§ Data shown:
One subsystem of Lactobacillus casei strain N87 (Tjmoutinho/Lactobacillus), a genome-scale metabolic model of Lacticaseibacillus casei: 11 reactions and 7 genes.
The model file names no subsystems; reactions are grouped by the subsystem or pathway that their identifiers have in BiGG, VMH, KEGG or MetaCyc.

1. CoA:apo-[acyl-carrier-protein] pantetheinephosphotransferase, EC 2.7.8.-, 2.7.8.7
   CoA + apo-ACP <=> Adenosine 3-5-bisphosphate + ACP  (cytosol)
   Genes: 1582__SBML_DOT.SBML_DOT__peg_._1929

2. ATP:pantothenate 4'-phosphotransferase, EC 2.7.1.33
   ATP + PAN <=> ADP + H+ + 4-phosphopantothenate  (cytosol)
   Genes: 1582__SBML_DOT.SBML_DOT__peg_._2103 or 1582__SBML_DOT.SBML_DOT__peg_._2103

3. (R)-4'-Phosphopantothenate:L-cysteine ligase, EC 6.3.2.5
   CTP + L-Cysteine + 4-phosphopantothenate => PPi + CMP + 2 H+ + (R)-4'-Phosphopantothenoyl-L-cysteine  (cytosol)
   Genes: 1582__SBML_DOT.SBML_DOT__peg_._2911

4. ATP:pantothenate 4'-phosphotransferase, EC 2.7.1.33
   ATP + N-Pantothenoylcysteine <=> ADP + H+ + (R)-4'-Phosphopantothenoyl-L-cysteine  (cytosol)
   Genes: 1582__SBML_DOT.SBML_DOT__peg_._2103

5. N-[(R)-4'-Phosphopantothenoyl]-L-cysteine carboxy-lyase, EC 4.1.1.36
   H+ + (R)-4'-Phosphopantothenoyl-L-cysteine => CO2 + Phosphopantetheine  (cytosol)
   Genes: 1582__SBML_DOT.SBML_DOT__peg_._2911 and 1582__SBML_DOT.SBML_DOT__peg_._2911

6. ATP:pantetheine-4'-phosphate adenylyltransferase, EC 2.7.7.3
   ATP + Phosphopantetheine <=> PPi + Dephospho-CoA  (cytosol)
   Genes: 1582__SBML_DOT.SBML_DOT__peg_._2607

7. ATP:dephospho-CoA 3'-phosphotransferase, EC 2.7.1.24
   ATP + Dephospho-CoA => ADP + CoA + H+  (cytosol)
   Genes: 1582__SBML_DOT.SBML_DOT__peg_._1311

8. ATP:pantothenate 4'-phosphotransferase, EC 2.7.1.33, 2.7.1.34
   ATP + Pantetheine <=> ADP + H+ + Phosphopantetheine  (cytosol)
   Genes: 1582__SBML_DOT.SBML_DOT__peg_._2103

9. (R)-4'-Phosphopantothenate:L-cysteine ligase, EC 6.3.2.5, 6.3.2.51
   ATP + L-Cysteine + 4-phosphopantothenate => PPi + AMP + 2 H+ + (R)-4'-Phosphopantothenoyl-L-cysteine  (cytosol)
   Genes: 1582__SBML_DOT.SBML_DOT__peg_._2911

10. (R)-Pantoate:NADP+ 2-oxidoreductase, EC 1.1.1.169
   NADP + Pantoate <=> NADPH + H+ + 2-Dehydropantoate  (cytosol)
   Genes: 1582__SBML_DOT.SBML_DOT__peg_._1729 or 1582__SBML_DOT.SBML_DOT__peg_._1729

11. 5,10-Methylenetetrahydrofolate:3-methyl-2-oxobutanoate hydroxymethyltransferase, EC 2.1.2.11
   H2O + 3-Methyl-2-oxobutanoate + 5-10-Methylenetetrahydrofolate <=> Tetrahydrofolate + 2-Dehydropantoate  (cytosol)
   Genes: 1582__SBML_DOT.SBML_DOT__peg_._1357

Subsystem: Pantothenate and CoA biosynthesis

§ Instructions for the task: Write out only the lines from the one containing "8. ATP:pantothenate 4'-phosphotransferase, EC" through the end of the listing above, exactly as they stand.

§ Exercise answer:
8. ATP:pantothenate 4'-phosphotransferase, EC 2.7.1.33, 2.7.1.34
   ATP + Pantetheine <=> ADP + H+ + Phosphopantetheine  (cytosol)
   Genes: 1582__SBML_DOT.SBML_DOT__peg_._2103

9. (R)-4'-Phosphopantothenate:L-cysteine ligase, EC 6.3.2.5, 6.3.2.51
   ATP + L-Cysteine + 4-phosphopantothenate => PPi + AMP + 2 H+ + (R)-4'-Phosphopantothenoyl-L-cysteine  (cytosol)
   Genes: 1582__SBML_DOT.SBML_DOT__peg_._2911

10. (R)-Pantoate:NADP+ 2-oxidoreductase, EC 1.1.1.169
   NADP + Pantoate <=> NADPH + H+ + 2-Dehydropantoate  (cytosol)
   Genes: 1582__SBML_DOT.SBML_DOT__peg_._1729 or 1582__SBML_DOT.SBML_DOT__peg_._1729

11. 5,10-Methylenetetrahydrofolate:3-methyl-2-oxobutanoate hydroxymethyltransferase, EC 2.1.2.11
   H2O + 3-Methyl-2-oxobutanoate + 5-10-Methylenetetrahydrofolate <=> Tetrahydrofolate + 2-Dehydropantoate  (cytosol)
   Genes: 1582__SBML_DOT.SBML_DOT__peg_._1357

Subsystem: Pantothenate and CoA biosynthesis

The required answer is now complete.